Прошло десять месяцев. Увидела я метод работы следователей бериевской школы. Увидела я их нутро. Узнала, как по-бериевски ведется следствие. А ведь эти мерзавцы носят партбилеты с изображением товарища Ленина. Сколько гадостей я от них наслушалась! Сколько напраслины они возвели на меня, задокументировали ее. Вменили мне в вину даже то, что финское тюремное начальство в Киндасове обласкало меня, послав на кухню. Приблизили, завербовали, сделали своим агентом. Да кухню эту каторгой мы звали! С утра до вечера спину не разгибали там бедные женщины.

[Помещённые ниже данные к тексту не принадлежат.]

ALAGLYabc: L-alanylglycine transport via ABC system | L-alanylglycine [extracellular space] + ATP [cytosol] + H2O [cytosol] => ADP [cytosol] + L-alanylglycine [cytosol] + H+ [cytosol] + phosphate [cytosol] | several | - | SAG0159_RS114180 or (SAG0159_RS112385 or SAG0159_RS114170) or (SAG0159_RS114175 or SAG0159_RS112380) or (SAG0159_RS114160 or SAG0159_RS118285) | -
ALAHISabc: L-alanyl-L-histidine transport via ABC system | L-alanyl-L-histidine [extracellular space] + ATP [cytosol] + H2O [cytosol] => ADP [cytosol] + L-alanyl-L-histidine [cytosol] + H+ [cytosol] + phosphate [cytosol] | several | - | SAG0159_RS114180 or (SAG0159_RS112385 or SAG0159_RS114170) or (SAG0159_RS114175 or SAG0159_RS112380) or (SAG0159_RS118285 or SAG0159_RS114160) | -
ALALEUabc: L-alanyl-L-leucine transport via ABC system | L-alanyl-L-leucine [extracellular space] + ATP [cytosol] + H2O [cytosol] => ADP [cytosol] + L-alanyl-L-leucine [cytosol] + H+ [cytosol] + phosphate [cytosol] | several | - | SAG0159_RS114180 or (SAG0159_RS114170 or SAG0159_RS112385) or (SAG0159_RS114175 or SAG0159_RS112380) or (SAG0159_RS114160 or SAG0159_RS118285) | -
ALATHRabc: L-alanyl-L-threonine transport via ABC system | L-alanyl-L-threonine [extracellular space] + ATP [cytosol] + H2O [cytosol] => ADP [cytosol] + L-alanyl-L-threonine [cytosol] + H+ [cytosol] + phosphate [cytosol] | several | - | SAG0159_RS114180 or (SAG0159_RS112385 or SAG0159_RS114170) or (SAG0159_RS112380 or SAG0159_RS114175) or (SAG0159_RS114160 or SAG0159_RS118285) | -
ALAt2r: L-Alanine Reversible Transport via Proton Symport | L-alanine [extracellular space] + H+ [extracellular space] <=> L-alanine [cytosol] + H+ [cytosol] | several | - | - | -
ALPZ_4OH_GLCt: transport of D-Glucuronate 4-Hydroxyalprazolam Glucuronide | 4-Hydroxyalprazolam Glucuronide [extracellular space] => 4-Hydroxyalprazolam Glucuronide [cytosol] | several | - | 1154874.3.904_58.peg | -
ALPZ_4OHte: beta-glucuronidase reaction product export 4-Hydroxyalprazolam | 4-Hydroxyalprazolam [cytosol] => 4-Hydroxyalprazolam [extracellular space] | several | - | - | -
ALPZ_AOH_GLCt: transport of D-Glucuronate Alpha-Hydroxyalprazolam Glucuronide | Alpha-Hydroxyalprazolam Glucuronide [extracellular space] => Alpha-Hydroxyalprazolam Glucuronide [cytosol] | several | - | 1154874.3.904_58.peg | -
ALPZ_AOHte: beta-glucuronidase reaction product export Alpha-Hydroxyalprazolam | Alpha-Hydroxyalprazolam [cytosol] => Alpha-Hydroxyalprazolam [extracellular space] | several | - | - | -
AM14_GLCt: transport of D-Glucuronate Desmethylalfentanil Glucuronide (AM14 Glucuronide) | Desmethylalfentanil Glucuronide (AM14 Glucuronide) [extracellular space] => Desmethylalfentanil Glucuronide (AM14 Glucuronide) [cytosol] | several | - | 1154874.3.904_58.peg | -
AM14te: beta-glucuronidase reaction product export Desmethylalfentanil (AM14) | Desmethylalfentanil (AM14) [cytosol] => Desmethylalfentanil (AM14) [extracellular space] | several | - | - | -
AM1CCSte: beta-glucuronidase reaction product export AM1c (cyclosporine) | AM1c (cyclosporine) [cytosol] => AM1c (cyclosporine) [extracellular space] | several | - | - | -
AM1CGLCt: transport of D-Glucuronate AM1c-glucuronide (cyclosporine) | AM1c-glucuronide (cyclosporine) [extracellular space] => AM1c-glucuronide (cyclosporine) [cytosol] | several | - | 1154874.3.904_58.peg | -
AM5_GLCt: transport of D-Glucuronate N-(4-Hydroxyphenyl)Propanamide Glucuronide (AM5 Glucuronide) | N-(4-Hydroxyphenyl)Propanamide Glucuronide (AM5 Glucuronide) [extracellular space] => N-(4-Hydroxyphenyl)Propanamide Glucuronide (AM5 Glucuronide) [cytosol] | several | - | 1154874.3.904_58.peg | -
AM5te: beta-glucuronidase reaction product export N-(4-Hydroxyphenyl)Propanamide (AM5) | N-(4-Hydroxyphenyl)Propanamide (AM5) [cytosol] => N-(4-Hydroxyphenyl)Propanamide (AM5) [extracellular space] | several | - | - | -
AM6_GLCt: transport of D-Glucuronate Desmethylnoralfentanil Glucuronide (AM6 Glucuronide) | Desmethylnoralfentanil Glucuronide (AM6 Glucuronide) [extracellular space] => Desmethylnoralfentanil Glucuronide (AM6 Glucuronide) [cytosol] | several | - | 1154874.3.904_58.peg | -
AM6te: beta-glucuronidase reaction product export Desmethylnoralfentanil (AM6) | Desmethylnoralfentanil (AM6) [cytosol] => Desmethylnoralfentanil (AM6) [extracellular space] | several | - | - | -
AMIO_C_GLCt: transport of D-Glucuronate Carboxylamiodarone Glucuronide (M19) | Carboxylamiodarone Glucuronide (M19) [extracellular space] => Carboxylamiodarone Glucuronide (M19) [cytosol] | several | - | 1154874.3.904_58.peg | -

Потом майор какой-то новый за дело взялся. Тот всё требовал, чтобы я созналась, сколько золота дал мне Куприянов и в каком виде, сколько раз бывала у него в кабинете перед отправкой на задание, что он мне говорил. Спрашивал: знаю ли я, где нынче находится Куприянов? Всегда начинал с крика и матерщины. «Ну, ты, патриотка… (такая-то, растакая). Орден захотела! Мы тебе крест дадим. Деревянный. Мы Куприянова взяли. Он плевал на вас. Он только о себе думал. Настоящий перерожденец, враг народа. И Андропову была бы такая же честь, да он вовремя смылся». Дальше забористым матом, да таким, что не описать, рука отвалится и язык в камень превратится.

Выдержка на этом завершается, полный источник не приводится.